YOUR TASK – With the line containing "rxn03796 | CoA" as the start and the line containing "3-methylcrotonyl-CoA:acetyl-CoA C-acyltransferase |" as the end, transcribe that span of the entries below exactly, including both.

SOURCE INFORMATION –
One subsystem of GCA_900447045.1 (dienerlab/2026_strain_course), a genome-scale metabolic model of an organism or community that the file does not name: 20 reactions and 1 gene.

reaction | equation | compartment | EC | gene rule | PMID
Succinyl-CoA:acetyl-CoA C-acyltransferase | CoA + 3-Oxoadipyl-CoA -> Acetyl-CoA + Succinyl-CoA | cytosol | 2.3.1.16, 2.3.1.9 | UAWH01000005_1_239 | -
Acetyl-CoA:acetyl-CoA C-acetyltransferase | 2 Acetyl-CoA <-> CoA + Acetoacetyl-CoA | cytosol | 2.3.1.16, 2.3.1.9 | UAWH01000005_1_239 | -
acetyl-CoA:propanoyl-CoA 2-C-acetyltransferase | Acetyl-CoA + Propionyl-CoA <-> CoA + 2-Methylacetoacetyl-CoA | cytosol | 2.3.1.16, 2.3.1.9 | UAWH01000005_1_239 | -
butanoyl-CoA:acetyl-CoA C-butanoyltransferase | Acetyl-CoA + Butyryl-CoA <-> CoA + 3-Oxohexanoyl-CoA | cytosol | 2.3.1.16, 2.3.1.9 | UAWH01000005_1_239 | -
Octanoyl-CoA:acetyl-CoA C-acyltransferase | Acetyl-CoA + Octanoyl-CoA <-> CoA + 3-Oxodecanoyl-CoA | cytosol | 2.3.1.16, 2.3.1.9 | UAWH01000005_1_239 | -
myristoyl-CoA:acetylCoA C-myristoyltransferase | Acetyl-CoA + Myristoyl-CoA <-> CoA + 3-Oxopalmitoyl-CoA | cytosol | 2.3.1.16, 2.3.1.9 | UAWH01000005_1_239 | -
Decanoyl-CoA:acetyl-CoA C-acyltransferase | Acetyl-CoA + Decanoyl-CoA <-> CoA + 3-Oxododecanoyl-CoA | cytosol | 2.3.1.16, 2.3.1.9 | UAWH01000005_1_239 | -
Hexanoyl-CoA:acetyl-CoA C-acyltransferase | Acetyl-CoA + Hexanoyl-CoA <-> CoA + 3-Oxooctanoyl-CoA | cytosol | 2.3.1.16, 2.3.1.9 | UAWH01000005_1_239 | -
rxn03796 | CoA + Benzoyl acetyl-CoA <-> H+ + Acetyl-CoA + Benzoyl-CoA | cytosol | 2.3.1.16, 2.3.1.9 | UAWH01000005_1_239 | -
Acyl-CoA:acetyl-CoA C-acyltransferase | Acetyl-CoA + Acyl-CoA <-> CoA + 3-Oxoacyl-CoA | cytosol | 2.3.1.16, 2.3.1.9 | UAWH01000005_1_239 | -
Lauroyl-CoA:acetyl-CoA C-acyltransferase | Acetyl-CoA + Lauroyl-CoA <-> CoA + 3-Oxotetradecanoyl-CoA | cytosol | 2.3.1.16, 2.3.1.9 | UAWH01000005_1_239 | -
rxn07681 | Acetyl-CoA + OPC6-CoA <-> CoA + 3-Oxo-OPC8-CoA | cytosol | 2.3.1.16, 2.3.1.9 | UAWH01000005_1_239 | -
rxn07685 | Acetyl-CoA + OPC4-CoA <-> CoA + 3-Oxo-OPC6-CoA | cytosol | 2.3.1.16, 2.3.1.9 | UAWH01000005_1_239 | -
rxn07689 | Acetyl-CoA + (+)-7-Isojasmonic acid CoA <-> CoA + 3-Oxo-OPC4-CoA | cytosol | 2.3.1.16, 2.3.1.9 | UAWH01000005_1_239 | -
rxn07727 | Acetyl-CoA + (4Z,7Z,10Z,13Z,16Z,19Z)-Docosahexaenoyl-CoA <-> CoA + (6Z,9Z,12Z,15Z,18Z,21Z)-3-Oxotetracosahexa-6,9,12,15,18,21-enoyl-CoA | cytosol | 2.3.1.16, 2.3.1.9 | UAWH01000005_1_239 | -
rxn07743 | Acetyl-CoA + (4Z,7Z,10Z,13Z,16Z)-Docosapentaenoyl-CoA <-> CoA + (6Z,9Z,12Z,15Z,18Z)-3-Oxotetracosapenta-6,9,12,15,18-enoyl-CoA | cytosol | 2.3.1.16, 2.3.1.9 | UAWH01000005_1_239 | -
7-methyl-3-oxo-6-octenoyl-CoA:acetyl-CoA C-acyltransferase | CoA + 7-Methyl-3-oxo-6-octenoyl-CoA <-> Acetyl-CoA + 5-Methylhex-4-enoyl-CoA | cytosol | 2.3.1.16, 2.3.1.9 | UAWH01000005_1_239 | -
3-methylcrotonyl-CoA:acetyl-CoA C-acyltransferase | CoA + 5-Methyl-3-oxo-4-hexenoyl-CoA <-> H+ + Acetyl-CoA + Dimethylacryloyl-CoA | cytosol | 2.3.1.16, 2.3.1.9 | UAWH01000005_1_239 | -
acetyl-CoA C-acyltransferase, putative / 3-ketoacyl-CoA thiolase, putative | CoA + 3alpha,7alpha-Dihydroxy-5beta-24-oxocholestanoyl-CoA -> Propionyl-CoA + Chenodeoxyglycocholoyl-CoA | cytosol | 2.3.1.16, 2.3.1.9 | UAWH01000005_1_239 | -
3-ketoacyl-CoA thiolase | CoA + 3-Oxostearoyl-CoA -> H+ + Acetyl-CoA + Palmitoyl-CoA | cytosol | 2.3.1.16, 2.3.1.9 | UAWH01000005_1_239 | -

Subsystem: acetoacetate degradation (to acetyl CoA)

TASK SOLUTION –
rxn03796 | CoA + Benzoyl acetyl-CoA <-> H+ + Acetyl-CoA + Benzoyl-CoA | cytosol | 2.3.1.16, 2.3.1.9 | UAWH01000005_1_239 | -
Acyl-CoA:acetyl-CoA C-acyltransferase | Acetyl-CoA + Acyl-CoA <-> CoA + 3-Oxoacyl-CoA | cytosol | 2.3.1.16, 2.3.1.9 | UAWH01000005_1_239 | -
Lauroyl-CoA:acetyl-CoA C-acyltransferase | Acetyl-CoA + Lauroyl-CoA <-> CoA + 3-Oxotetradecanoyl-CoA | cytosol | 2.3.1.16, 2.3.1.9 | UAWH01000005_1_239 | -
rxn07681 | Acetyl-CoA + OPC6-CoA <-> CoA + 3-Oxo-OPC8-CoA | cytosol | 2.3.1.16, 2.3.1.9 | UAWH01000005_1_239 | -
rxn07685 | Acetyl-CoA + OPC4-CoA <-> CoA + 3-Oxo-OPC6-CoA | cytosol | 2.3.1.16, 2.3.1.9 | UAWH01000005_1_239 | -
rxn07689 | Acetyl-CoA + (+)-7-Isojasmonic acid CoA <-> CoA + 3-Oxo-OPC4-CoA | cytosol | 2.3.1.16, 2.3.1.9 | UAWH01000005_1_239 | -
rxn07727 | Acetyl-CoA + (4Z,7Z,10Z,13Z,16Z,19Z)-Docosahexaenoyl-CoA <-> CoA + (6Z,9Z,12Z,15Z,18Z,21Z)-3-Oxotetracosahexa-6,9,12,15,18,21-enoyl-CoA | cytosol | 2.3.1.16, 2.3.1.9 | UAWH01000005_1_239 | -
rxn07743 | Acetyl-CoA + (4Z,7Z,10Z,13Z,16Z)-Docosapentaenoyl-CoA <-> CoA + (6Z,9Z,12Z,15Z,18Z)-3-Oxotetracosapenta-6,9,12,15,18-enoyl-CoA | cytosol | 2.3.1.16, 2.3.1.9 | UAWH01000005_1_239 | -
7-methyl-3-oxo-6-octenoyl-CoA:acetyl-CoA C-acyltransferase | CoA + 7-Methyl-3-oxo-6-octenoyl-CoA <-> Acetyl-CoA + 5-Methylhex-4-enoyl-CoA | cytosol | 2.3.1.16, 2.3.1.9 | UAWH01000005_1_239 | -
3-methylcrotonyl-CoA:acetyl-CoA C-acyltransferase | CoA + 5-Methyl-3-oxo-4-hexenoyl-CoA <-> H+ + Acetyl-CoA + Dimethylacryloyl-CoA | cytosol | 2.3.1.16, 2.3.1.9 | UAWH01000005_1_239 | -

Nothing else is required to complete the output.